Secondly, it is critical to confirm the threshold of need regarding ongoing treatment in every case where an employee requests accommodation for cannabis use when performing safety sensitive duties. Employers also have the right to request confirmation that an employee's medical condition has been adequately assessed, monitored including appropriate follow-up and written fitness for work clearance. I have been involved in cases were a medical condition exists, without adequate rationale for any treatment, far less cannabis use authorization. For example; if the employee's medical condition has existed for 10 years without active treatment, it is appropriate for the employer to question why treatment with cannabis is now being authorized.
The last threshold to be addressed, is the type of treatment recommended, directed or authorized by the physician. Accommodation in the workplace does not specifically presume protection for the type of treatment in the management of a medical condition. Employees generally do not have the right to choose or "self-select" methods of treatment, if there are alternative treatment options which result in reduced risk in the performance of safety sensitive work functions. There are recognized "lines of treatment" prescribed by medical practitioners prior to the consideration of a poorly understood mood-altering substance such as cannabis. Employees have the responsibility to provide confirmation from their family physician (versus the authorizing physician who does not know the employee's medical history) that traditional treatment options have been tried prior to cannabis authorization. In other words, cannabis is not considered as a primary treatment of medical conditions and is especially relevant for employees who perform safety sensitive positions in the workplace.

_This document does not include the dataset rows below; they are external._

# alpha-Linolenic acid metabolism - Spirosoma linguale
KEGG pathway sli00592
Organism: Spirosoma linguale (Prokaryotes > Bacteria > Bacteroidota > Spirosoma)
Class: Metabolism > Lipid metabolism

[Reactions]
- 3-Oxo-OPC8-CoA => OPC6-CoA. OPC6-CoA + Acetyl-CoA <=> CoA + 3-Oxo-OPC8-CoA (R07891, EC 2.3.1.16). Catalysed by acetyl-CoA acyltransferase: Slin_5109.
- 3-Oxo-OPC6-CoA => OPC4-CoA. OPC4-CoA + Acetyl-CoA <=> CoA + 3-Oxo-OPC6-CoA (R07895, EC 2.3.1.16). Catalysed by acetyl-CoA acyltransferase: Slin_5109.
- 3-Oxo-OPC4-CoA => (+)-7-Isojasmonic acid CoA. (+)-7-Isojasmonic acid CoA + Acetyl-CoA <=> CoA + 3-Oxo-OPC4-CoA (R07899, EC 2.3.1.16). Catalysed by acetyl-CoA acyltransferase: Slin_5109.
# NTNG1
Organism: Pan troglodytes

Ligands in cell-cell communication lists:
- LRRC4C: listed by ConnectomeDB2025; inferred from the human pair; PMID 14595443, 23986473, 25411505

Employers need to address requests for accommodation of cannabis use in the workplace through clear process language in fitness for work policies. Being prepared before requests are submitted will prevent reactive responses, incomplete assessments and the potential of setting a negative precedence.
The future of accommodation of cannabis use in the workplace is challenging and will be defined as case law rules on employer practices. Final thoughts highlight the need for employers to exercise rigor when managing accommodation requests for the use of cannabis by employees who perform safety sensitive positions. Taking the time to become fully informed prior to making decisions and accessing occupational health experts to assist with the assessment of outlined thresholds is critical to ensuring the integrity of accommodation best practice at the same time as preventing risk to the standard of safety in the workplace.